おりゃ競争だっ!塩と海?と罰ゲーム
……りんの水爆弾騒動から数分後…
みんなはプールを取り囲みながら静かに立ち尽くしていた。
一人は絶望した表情で、一人は困りながら周りを見て。
遠い目をしながらりんを見つめる人。白目でくらくらと揺れる人。
先生はまだ驚きと衝撃から立ち直れずに立ち尽くしていた。
刻々と過ぎていくプールの授業の時間。
プールが好きでマジで授業楽しみでした!と思っている人にとってはこの時間は地獄だ。
周りが立ち尽くしている。

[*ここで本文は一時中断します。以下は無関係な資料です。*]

* O-Phospho-L-homoserine <=> L-Threonine. O-Phospho-L-homoserine + H2O <=> L-Threonine + Orthophosphate (R01466, EC 4.2.3.1). Catalysed by threonine synthase: ML401_15080.
* 3,4-Dihydroxyphenylacetate <=> 2-Hydroxy-5-carboxymethylmuconate semialdehyde. 3,4-Dihydroxyphenylacetate + Oxygen <=> 2-Hydroxy-5-carboxymethylmuconate semialdehyde (R03303, EC 1.13.11.15). Catalysed by 3,4-dihydroxyphenylacetate 2,3-dioxygenase: hpaD (ML401_08430).
* 2-Hydroxy-5-carboxymethylmuconate semialdehyde <=> 5-Carboxymethyl-2-hydroxymuconate. 2-Hydroxy-5-carboxymethylmuconate semialdehyde + NAD+ + H2O <=> 5-Carboxymethyl-2-hydroxymuconate + NADH + H+ (R04418, EC 1.2.1.60). Catalysed by 5-carboxymethyl-2-hydroxymuconic-semialdehyde dehydrogenase: hpaE (ML401_08780).
* Acetoacetate <=> (R)-3-Hydroxybutanoate. (R)-3-Hydroxybutanoate + NAD+ <=> Acetoacetate + NADH + H+ (R01361, EC 1.1.1.30). Catalysed by 3-hydroxybutyrate dehydrogenase: ML401_25630.
* GTP <=> (8S)-3',8-Cyclo-7,8-dihydroguanosine 5'-triphosphate. GTP + S-Adenosyl-L-methionine + Reduced acceptor <=> (8S)-3',8-Cyclo-7,8-dihydroguanosine 5'-triphosphate + 5'-Deoxyadenosine + L-Methionine + Acceptor (R09394, EC 4.1.99.22). Catalysed by GTP 3',8-cyclase: moaA (ML401_12110).
* (8S)-3',8-Cyclo-7,8-dihydroguanosine 5'-triphosphate <=> Precursor Z. (8S)-3',8-Cyclo-7,8-dihydroguanosine 5'-triphosphate + H2O <=> Precursor Z + Diphosphate (R11372, EC 4.6.1.17). Catalysed by cyclic pyranopterin monophosphate synthase: moaC (ML401_14935).
* Molybdopterin <=> Adenylated molybdopterin. ATP + Molybdopterin <=> Diphosphate + Adenylated molybdopterin (R09726, EC 2.7.7.75). Catalysed by molybdopterin adenylyltransferase: moaB (ML401_07825).
* L-Serine <=> Pyruvate. L-Serine <=> Pyruvate + Ammonia (R00220, EC 4.3.1.19). Catalysed by threonine dehydratase: ML401_15300.
* 8-Amino-7-(carboxyamino)nonanoate <=> Dethiobiotin. 8-Amino-7-(carboxyamino)nonanoate + ATP <=> Dethiobiotin + ADP + Orthophosphate (R12934, EC 6.3.3.3). Catalysed by dethiobiotin synthetase: bioD.
* L-Histidine <=> Hercynine. L-Histidine + 3 S-Adenosyl-L-methionine + H+ <=> Hercynine + 3 S-Adenosyl-L-homocysteine (R01169, EC 2.1.1.44). Catalysed by L-histidine Nalpha-methyltransferase: egtD (ML401_21755).
* UDP-2-acetamido-2-deoxy-alpha-D-ribo-hex-3-uluronate <=> UDP-2-acetamido-3-amino-2,3-dideoxy-alpha-D-glucuronate. UDP-2-acetamido-2-deoxy-alpha-D-ribo-hex-3-uluronate + L-Glutamate <=> UDP-2-acetamido-3-amino-2,3-dideoxy-alpha-D-glucuronate + 2-Oxoglutarate (R10141, EC 2.6.1.98). Catalysed by UDP-2-acetamido-2-deoxy-ribo-hexuluronate aminotransferase: ML401_22790.
* GDP-mannose <=> GDP-4-dehydro-6-deoxy-D-mannose. GDP-mannose <=> GDP-4-dehydro-6-deoxy-D-mannose + H2O (R00888, EC 4.2.1.47). Catalysed by GDPmannose 4,6-dehydratase: gmd (ML401_06870).
* D-Arabinose 5-phosphate <=> 3-Deoxy-D-manno-octulosonate 8-phosphate. 3-Deoxy-D-manno-octulosonate 8-phosphate + Orthophosphate <=> Phosphoenolpyruvate + D-Arabinose 5-phosphate + H2O (R03254, EC 2.5.1.55). Catalysed by 2-dehydro-3-deoxyphosphooctonate aldolase (KDO 8-P synthase): kdsA (ML401_14985).
[Modules complete in this genome]
  Ectoine biosynthesis, aspartate => ectoine (M00033)
  Pentose phosphate pathway (Pentose phosphate cycle) (M00004)
  Pentose phosphate pathway, oxidative phase, glucose-6P => ribulose-5P (M00006)
  Pentose phosphate pathway, non-oxidative phase, fructose-6P => ribose-5P (M00007)
  Dissimilatory nitrate reduction, nitrate => ammonia (M00530)
  CAM (Crassulacean acid metabolism), dark (M00168)
One subsystem of Path2Models BMID000000141549, a genome-scale metabolic model of Aquifex aeolicus (strain VF5): 2 reactions and 2 genes.
The model assigns no subsystems; reactions are grouped by the KEGG pathway of their KEGG reaction. Arrows are two-way because the pipeline did not curate directions.

reaction | equation | compartment | EC | gene rule | PMID
L-tyrosine:2-oxoglutarate aminotransferase | 2-oxoglutarate + L-tyrosine zwitterion ⇌ 3-(4-hydroxyphenyl)pyruvate + L-glutamate | intracellular | 2.6.1.1, 2.6.1.5, 2.6.1.57, 2.6.1.9 | aq_1969 or aq_2084 | -
L-Tyrosine:oxygen oxidoreductase (deaminating) | H(+) + H2O + dioxygen + L-tyrosine zwitterion ⇌ H(+) + NH4(+) + 3-(4-hydroxyphenyl)pyruvate + hydrogen peroxide | intracellular | 1.4.3.2 | aq_1969 or aq_2084 | -

Genes: aq_1969, aq_2084

Subsystem: Isoquinoline alkaloid biosynthesis
15611. r_PAS_chr2-1_0760_peptide_translation
   946 H2O + 473 ATP + 473 GTP + 7 L-Tyrosyl-tRNA(Tyr) + 15 L-Alanyl-tRNA(Ala) + 16 L-Arginyl-tRNA(Arg) + 9 L-Asparaginyl-tRNA(Asn) + 3 L-Cysteinyl-tRNA(Cys) + 11 L-Glutaminyl-tRNA(Gln) + 11 Glycyl-tRNA(Gly) + L-Histidyl-tRNA(His) + 15 L-Isoleucyl-tRNA(Ile) + 23 L-Leucyl-tRNA(Leu) + 13 L-Lysine-tRNA (Lys) + 8 L-Methionyl-tRNA (Met) + 11 L-Phenylalanyl-tRNA(Phe) + 14 L-Prolyl-tRNA(Pro) + 16 L-Seryl-tRNA(Ser) + 13 L-Threonyl-tRNA(Thr) + 2 L-Tryptophanyl-tRNA(Trp) + 15 L-Valyl-tRNA(Val) + 11 L-Aspartyl-tRNA(Asp) + 22 L-Glutamyl-tRNA(Glu) => 946 H+ + 946 Phosphate + 473 ADP + 473 GDP + 7 tRNA(Tyr) + 15 tRNA(Ala) + 16 tRNA(Arg) + 9 tRNA(Asn) + 3 tRNA(Cys) + 11 tRNA(Gln) + 11 tRNA(Gly) + tRNA(His) + 15 tRNA(Ile) + 23 tRNA(Leu) + 13 tRNA(Lys) + 8 tRNA(Met) + 11 tRNA(Phe) + 14 tRNA(Pro) + 16 tRNA(Ser) + 13 tRNA(Thr) + 2 tRNA(Trp) + 15 tRNA(Val) + 11 tRNA(Asp) + 22 tRNA (Glu) + PAS_chr2-1_0760_peptide  (cytoplasm)

15612. r_PAS_chr2-1_0763_peptide_translation
   1182 H2O + 591 ATP + 591 GTP + 12 L-Tyrosyl-tRNA(Tyr) + 16 L-Alanyl-tRNA(Ala) + 16 L-Arginyl-tRNA(Arg) + 13 L-Asparaginyl-tRNA(Asn) + 2 L-Cysteinyl-tRNA(Cys) + 11 L-Glutaminyl-tRNA(Gln) + 27 Glycyl-tRNA(Gly) + 7 L-Histidyl-tRNA(His) + 15 L-Isoleucyl-tRNA(Ile) + 29 L-Leucyl-tRNA(Leu) + 16 L-Lysine-tRNA (Lys) + 12 L-Methionyl-tRNA (Met) + 16 L-Phenylalanyl-tRNA(Phe) + 8 L-Prolyl-tRNA(Pro) + 19 L-Seryl-tRNA(Ser) + 20 L-Threonyl-tRNA(Thr) + L-Tryptophanyl-tRNA(Trp) + 22 L-Valyl-tRNA(Val) + 20 L-Aspartyl-tRNA(Asp) + 13 L-Glutamyl-tRNA(Glu) => 1182 H+ + 1182 Phosphate + 591 ADP + 591 GDP + 12 tRNA(Tyr) + 16 tRNA(Ala) + 16 tRNA(Arg) + 13 tRNA(Asn) + 2 tRNA(Cys) + 11 tRNA(Gln) + 27 tRNA(Gly) + 7 tRNA(His) + 15 tRNA(Ile) + 29 tRNA(Leu) + 16 tRNA(Lys) + 12 tRNA(Met) + 16 tRNA(Phe) + 8 tRNA(Pro) + 19 tRNA(Ser) + 20 tRNA(Thr) + tRNA(Trp) + 22 tRNA(Val) + 20 tRNA(Asp) + 13 tRNA (Glu) + PAS_chr2-1_0763_peptide  (cytoplasm)

15613. r_PAS_chr2-1_0767_peptide_translation
   2678 H2O + 1339 ATP + 1339 GTP + 27 L-Tyrosyl-tRNA(Tyr) + 48 L-Alanyl-tRNA(Ala) + 33 L-Arginyl-tRNA(Arg) + 25 L-Asparaginyl-tRNA(Asn) + 4 L-Cysteinyl-tRNA(Cys) + 10 L-Glutaminyl-tRNA(Gln) + 57 Glycyl-tRNA(Gly) + 16 L-Histidyl-tRNA(His) + 43 L-Isoleucyl-tRNA(Ile) + 57 L-Leucyl-tRNA(Leu) + 39 L-Lysine-tRNA (Lys) + 5 L-Methionyl-tRNA (Met) + 25 L-Phenylalanyl-tRNA(Phe) + 40 L-Prolyl-tRNA(Pro) + 43 L-Seryl-tRNA(Ser) + 41 L-Threonyl-tRNA(Thr) + 14 L-Tryptophanyl-tRNA(Trp) + 57 L-Valyl-tRNA(Val) + 42 L-Aspartyl-tRNA(Asp) + 43 L-Glutamyl-tRNA(Glu) => 2678 H+ + 2678 Phosphate + 1339 ADP + 1339 GDP + 27 tRNA(Tyr) + 48 tRNA(Ala) + 33 tRNA(Arg) + 25 tRNA(Asn) + 4 tRNA(Cys) + 10 tRNA(Gln) + 57 tRNA(Gly) + 16 tRNA(His) + 43 tRNA(Ile) + 57 tRNA(Leu) + 39 tRNA(Lys) + 5 tRNA(Met) + 25 tRNA(Phe) + 40 tRNA(Pro) + 43 tRNA(Ser) + 41 tRNA(Thr) + 14 tRNA(Trp) + 57 tRNA(Val) + 42 tRNA(Asp) + 43 tRNA (Glu) + PAS_chr2-1_0767_peptide  (cytoplasm)

15614. r_PAS_chr2-1_0769_peptide_translation
   2026 H2O + 1013 ATP + 1013 GTP + 16 L-Tyrosyl-tRNA(Tyr) + 42 L-Alanyl-tRNA(Ala) + 23 L-Arginyl-tRNA(Arg) + 28 L-Asparaginyl-tRNA(Asn) + 5 L-Cysteinyl-tRNA(Cys) + 17 L-Glutaminyl-tRNA(Gln) + 35 Glycyl-tRNA(Gly) + 12 L-Histidyl-tRNA(His) + 43 L-Isoleucyl-tRNA(Ile) + 35 L-Leucyl-tRNA(Leu) + 31 L-Lysine-tRNA (Lys) + 17 L-Methionyl-tRNA (Met) + 13 L-Phenylalanyl-tRNA(Phe) + 20 L-Prolyl-tRNA(Pro) + 33 L-Seryl-tRNA(Ser) + 29 L-Threonyl-tRNA(Thr) + 3 L-Tryptophanyl-tRNA(Trp) + 44 L-Valyl-tRNA(Val) + 28 L-Aspartyl-tRNA(Asp) + 32 L-Glutamyl-tRNA(Glu) => 2026 H+ + 2026 Phosphate + 1013 ADP + 1013 GDP + 16 tRNA(Tyr) + 42 tRNA(Ala) + 23 tRNA(Arg) + 28 tRNA(Asn) + 5 tRNA(Cys) + 17 tRNA(Gln) + 35 tRNA(Gly) + 12 tRNA(His) + 43 tRNA(Ile) + 35 tRNA(Leu) + 31 tRNA(Lys) + 17 tRNA(Met) + 13 tRNA(Phe) + 20 tRNA(Pro) + 33 tRNA(Ser) + 29 tRNA(Thr) + 3 tRNA(Trp) + 44 tRNA(Val) + 28 tRNA(Asp) + 32 tRNA (Glu) + PAS_chr2-1_0769_peptide  (cytoplasm)

15615. r_PAS_chr2-1_0770_peptide_translation
   1942 H2O + 971 ATP + 971 GTP + 12 L-Tyrosyl-tRNA(Tyr) + 23 L-Alanyl-tRNA(Ala) + 28 L-Arginyl-tRNA(Arg) + 18 L-Asparaginyl-tRNA(Asn) + 7 L-Cysteinyl-tRNA(Cys) + 22 L-Glutaminyl-tRNA(Gln) + 25 Glycyl-tRNA(Gly) + 16 L-Histidyl-tRNA(His) + 42 L-Isoleucyl-tRNA(Ile) + 58 L-Leucyl-tRNA(Leu) + 22 L-Lysine-tRNA (Lys) + 13 L-Methionyl-tRNA (Met) + 17 L-Phenylalanyl-tRNA(Phe) + 22 L-Prolyl-tRNA(Pro) + 30 L-Seryl-tRNA(Ser) + 39 L-Threonyl-tRNA(Thr) + 3 L-Tryptophanyl-tRNA(Trp) + 32 L-Valyl-tRNA(Val) + 33 L-Aspartyl-tRNA(Asp) + 23 L-Glutamyl-tRNA(Glu) => 1942 H+ + 1942 Phosphate + 971 ADP + 971 GDP + 12 tRNA(Tyr) + 23 tRNA(Ala) + 28 tRNA(Arg) + 18 tRNA(Asn) + 7 tRNA(Cys) + 22 tRNA(Gln) + 25 tRNA(Gly) + 16 tRNA(His) + 42 tRNA(Ile) + 58 tRNA(Leu) + 22 tRNA(Lys) + 13 tRNA(Met) + 17 tRNA(Phe) + 22 tRNA(Pro) + 30 tRNA(Ser) + 39 tRNA(Thr) + 3 tRNA(Trp) + 32 tRNA(Val) + 33 tRNA(Asp) + 23 tRNA (Glu) + PAS_chr2-1_0770_peptide  (cytoplasm)

15616. r_PAS_chr2-1_0771_peptide_translation
   2394 H2O + 1197 ATP + 1197 GTP + 25 L-Tyrosyl-tRNA(Tyr) + 42 L-Alanyl-tRNA(Ala) + 29 L-Arginyl-tRNA(Arg) + 25 L-Asparaginyl-tRNA(Asn) + 6 L-Cysteinyl-tRNA(Cys) + 18 L-Glutaminyl-tRNA(Gln) + 39 Glycyl-tRNA(Gly) + 14 L-Histidyl-tRNA(His) + 43 L-Isoleucyl-tRNA(Ile) + 49 L-Leucyl-tRNA(Leu) + 36 L-Lysine-tRNA (Lys) + 15 L-Methionyl-tRNA (Met) + 29 L-Phenylalanyl-tRNA(Phe) + 26 L-Prolyl-tRNA(Pro) + 51 L-Seryl-tRNA(Ser) + 40 L-Threonyl-tRNA(Thr) + 9 L-Tryptophanyl-tRNA(Trp) + 30 L-Valyl-tRNA(Val) + 35 L-Aspartyl-tRNA(Asp) + 37 L-Glutamyl-tRNA(Glu) => 2394 H+ + 2394 Phosphate + 1197 ADP + 1197 GDP + 25 tRNA(Tyr) + 42 tRNA(Ala) + 29 tRNA(Arg) + 25 tRNA(Asn) + 6 tRNA(Cys) + 18 tRNA(Gln) + 39 tRNA(Gly) + 14 tRNA(His) + 43 tRNA(Ile) + 49 tRNA(Leu) + 36 tRNA(Lys) + 15 tRNA(Met) + 29 tRNA(Phe) + 26 tRNA(Pro) + 51 tRNA(Ser) + 40 tRNA(Thr) + 9 tRNA(Trp) + 30 tRNA(Val) + 35 tRNA(Asp) + 37 tRNA (Glu) + PAS_chr2-1_0771_peptide  (cytoplasm)

15617. r_PAS_chr2-1_0775_peptide_translation
   1438 H2O + 719 ATP + 719 GTP + 19 L-Tyrosyl-tRNA(Tyr) + 18 L-Alanyl-tRNA(Ala) + 17 L-Arginyl-tRNA(Arg) + 23 L-Asparaginyl-tRNA(Asn) + 5 L-Cysteinyl-tRNA(Cys) + 12 L-Glutaminyl-tRNA(Gln) + 19 Glycyl-tRNA(Gly) + 10 L-Histidyl-tRNA(His) + 25 L-Isoleucyl-tRNA(Ile) + 45 L-Leucyl-tRNA(Leu) + 23 L-Lysine-tRNA (Lys) + 7 L-Methionyl-tRNA (Met) + 16 L-Phenylalanyl-tRNA(Phe) + 13 L-Prolyl-tRNA(Pro) + 29 L-Seryl-tRNA(Ser) + 13 L-Threonyl-tRNA(Thr) + 3 L-Tryptophanyl-tRNA(Trp) + 21 L-Valyl-tRNA(Val) + 24 L-Aspartyl-tRNA(Asp) + 17 L-Glutamyl-tRNA(Glu) => 1438 H+ + 1438 Phosphate + 719 ADP + 719 GDP + 19 tRNA(Tyr) + 18 tRNA(Ala) + 17 tRNA(Arg) + 23 tRNA(Asn) + 5 tRNA(Cys) + 12 tRNA(Gln) + 19 tRNA(Gly) + 10 tRNA(His) + 25 tRNA(Ile) + 45 tRNA(Leu) + 23 tRNA(Lys) + 7 tRNA(Met) + 16 tRNA(Phe) + 13 tRNA(Pro) + 29 tRNA(Ser) + 13 tRNA(Thr) + 3 tRNA(Trp) + 21 tRNA(Val) + 24 tRNA(Asp) + 17 tRNA (Glu) + PAS_chr2-1_0775_peptide  (cytoplasm)

15618. r_PAS_chr2-1_0776_peptide_translation
   3614 H2O + 1807 ATP + 1807 GTP + 27 L-Tyrosyl-tRNA(Tyr) + 71 L-Alanyl-tRNA(Ala) + 29 L-Arginyl-tRNA(Arg) + 54 L-Asparaginyl-tRNA(Asn) + 5 L-Cysteinyl-tRNA(Cys) + 30 L-Glutaminyl-tRNA(Gln) + 77 Glycyl-tRNA(Gly) + 16 L-Histidyl-tRNA(His) + 55 L-Isoleucyl-tRNA(Ile) + 76 L-Leucyl-tRNA(Leu) + 70 L-Lysine-tRNA (Lys) + 15 L-Methionyl-tRNA (Met) + 48 L-Phenylalanyl-tRNA(Phe) + 36 L-Prolyl-tRNA(Pro) + 70 L-Seryl-tRNA(Ser) + 40 L-Threonyl-tRNA(Thr) + 10 L-Tryptophanyl-tRNA(Trp) + 73 L-Valyl-tRNA(Val) + 45 L-Aspartyl-tRNA(Asp) + 56 L-Glutamyl-tRNA(Glu) => 3614 H+ + 3614 Phosphate + 1807 ADP + 1807 GDP + 27 tRNA(Tyr) + 71 tRNA(Ala) + 29 tRNA(Arg) + 54 tRNA(Asn) + 5 tRNA(Cys) + 30 tRNA(Gln) + 77 tRNA(Gly) + 16 tRNA(His) + 55 tRNA(Ile) + 76 tRNA(Leu) + 70 tRNA(Lys) + 15 tRNA(Met) + 48 tRNA(Phe) + 36 tRNA(Pro) + 70 tRNA(Ser) + 40 tRNA(Thr) + 10 tRNA(Trp) + 73 tRNA(Val) + 45 tRNA(Asp) + 56 tRNA (Glu) + PAS_chr2-1_0776_peptide  (cytoplasm)

15619. r_PAS_chr2-1_0777_peptide_translation
   1438 H2O + 719 ATP + 719 GTP + 18 L-Tyrosyl-tRNA(Tyr) + 13 L-Alanyl-tRNA(Ala) + 24 L-Arginyl-tRNA(Arg) + 24 L-Asparaginyl-tRNA(Asn) + 11 L-Cysteinyl-tRNA(Cys) + 13 L-Glutaminyl-tRNA(Gln) + 23 Glycyl-tRNA(Gly) + 11 L-Histidyl-tRNA(His) + 28 L-Isoleucyl-tRNA(Ile) + 30 L-Leucyl-tRNA(Leu) + 26 L-Lysine-tRNA (Lys) + 7 L-Methionyl-tRNA (Met) + 9 L-Phenylalanyl-tRNA(Phe) + 17 L-Prolyl-tRNA(Pro) + 21 L-Seryl-tRNA(Ser) + 24 L-Threonyl-tRNA(Thr) + 4 L-Tryptophanyl-tRNA(Trp) + 20 L-Valyl-tRNA(Val) + 13 L-Aspartyl-tRNA(Asp) + 23 L-Glutamyl-tRNA(Glu) => 1438 H+ + 1438 Phosphate + 719 ADP + 719 GDP + 18 tRNA(Tyr) + 13 tRNA(Ala) + 24 tRNA(Arg) + 24 tRNA(Asn) + 11 tRNA(Cys) + 13 tRNA(Gln) + 23 tRNA(Gly) + 11 tRNA(His) + 28 tRNA(Ile) + 30 tRNA(Leu) + 26 tRNA(Lys) + 7 tRNA(Met) + 9 tRNA(Phe) + 17 tRNA(Pro) + 21 tRNA(Ser) + 24 tRNA(Thr) + 4 tRNA(Trp) + 20 tRNA(Val) + 13 tRNA(Asp) + 23 tRNA (Glu) + PAS_chr2-1_0777_peptide  (cytoplasm)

その状況を自分に打破する力はないと思いあきらめるセコ。
らむの肩を強く握りながら失神寸前だったセコはみんなより早く立ち上がったのだが…。
「(あ”あ”…ちょっと待って…もしかしてあたし以外立ち尽くしちゃってる感じ…?)」
セコは恐る恐る目を開け周りを見渡すと、今にも死にそうな表情の人がたくさんいることに気づいた。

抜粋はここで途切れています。